Required work: Pick each line that has "cytosol" out of the records.

Items from a dataset:

One carbon pool by folate in Salinicoccus halodurans
Subsystem of KBase model GCF_001005905.1, a genome-scale metabolic model of Salinicoccus halodurans. It holds 7 reactions and 6 genes.
The model file names no subsystems; reactions are grouped by the subsystem or pathway that their identifiers have in BiGG, VMH, KEGG or MetaCyc.

- NADP + 5-10-Methylenetetrahydrofolate <-> NADPH + 5-10-Methenyltetrahydrofolate in the cytosol. 5,10-methylenetetrahydrofolate:NADP+ oxidoreductase (EC 1.5.1.5), encoded by AAT16_RS05000 and AAT16_RS10320. KEGG R01220.
- H2O + 5-10-Methenyltetrahydrofolate <-> H+ + 10-Formyltetrahydrofolate in the cytosol. 5,10-Methenyltetrahydrofolate 5-hydrolase(decyclizing) (EC 3.5.4.9), encoded by AAT16_RS08655 or (AAT16_RS05000 and AAT16_RS10320). KEGG R01655.
- ATP + Formate + Tetrahydrofolate <-> ADP + Phosphate + 10-Formyltetrahydrofolate in the cytosol. Formate:tetrahydrofolate ligase (ADP-forming) (EC 6.3.4.3), encoded by AAT16_RS08655. KEGG R00943.
- ATP + 5-Formyltetrahydrofolate -> ADP + Phosphate + 5-10-Methenyltetrahydrofolate in the cytosol. 5-Formyltetrahydrofolate cyclo-ligase (ADP-forming) (EC 6.3.3.2), encoded by AAT16_RS07015. KEGG R02301.
- NADP + Tetrahydrofolate <-> NADPH + H+ + Dihydrofolate in the cytosol. 5,6,7,8-Tetrahydrofolate:NADP+ oxidoreductase (EC 1.5.1.3), encoded by AAT16_RS10935 and AAT16_RS07620. KEGG R00939.
- NADP + Dihydrofolate <-> NADPH + H+ + Folate in the cytosol. Dihydrofolate:NADP+ oxidoreductase (EC 1.5.1.3), encoded by AAT16_RS10935 and AAT16_RS07620. KEGG R02236.
- NADH + H+ + 5-10-Methylenetetrahydrofolate -> NAD + 5-Methyltetrahydrofolate in the cytosol. 5-methyltetrahydrofolate:NAD+ oxidoreductase (EC 1.5.1.20), no gene assigned. KEGG R07168.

Task answer:
- NADP + 5-10-Methylenetetrahydrofolate <-> NADPH + 5-10-Methenyltetrahydrofolate in the cytosol. 5,10-methylenetetrahydrofolate:NADP+ oxidoreductase (EC 1.5.1.5), encoded by AAT16_RS05000 and AAT16_RS10320. KEGG R01220.
- H2O + 5-10-Methenyltetrahydrofolate <-> H+ + 10-Formyltetrahydrofolate in the cytosol. 5,10-Methenyltetrahydrofolate 5-hydrolase(decyclizing) (EC 3.5.4.9), encoded by AAT16_RS08655 or (AAT16_RS05000 and AAT16_RS10320). KEGG R01655.
- ATP + Formate + Tetrahydrofolate <-> ADP + Phosphate + 10-Formyltetrahydrofolate in the cytosol. Formate:tetrahydrofolate ligase (ADP-forming) (EC 6.3.4.3), encoded by AAT16_RS08655. KEGG R00943.
- ATP + 5-Formyltetrahydrofolate -> ADP + Phosphate + 5-10-Methenyltetrahydrofolate in the cytosol. 5-Formyltetrahydrofolate cyclo-ligase (ADP-forming) (EC 6.3.3.2), encoded by AAT16_RS07015. KEGG R02301.
- NADP + Tetrahydrofolate <-> NADPH + H+ + Dihydrofolate in the cytosol. 5,6,7,8-Tetrahydrofolate:NADP+ oxidoreductase (EC 1.5.1.3), encoded by AAT16_RS10935 and AAT16_RS07620. KEGG R00939.
- NADP + Dihydrofolate <-> NADPH + H+ + Folate in the cytosol. Dihydrofolate:NADP+ oxidoreductase (EC 1.5.1.3), encoded by AAT16_RS10935 and AAT16_RS07620. KEGG R02236.
- NADH + H+ + 5-10-Methylenetetrahydrofolate -> NAD + 5-Methyltetrahydrofolate in the cytosol. 5-methyltetrahydrofolate:NAD+ oxidoreductase (EC 1.5.1.20), no gene assigned. KEGG R07168.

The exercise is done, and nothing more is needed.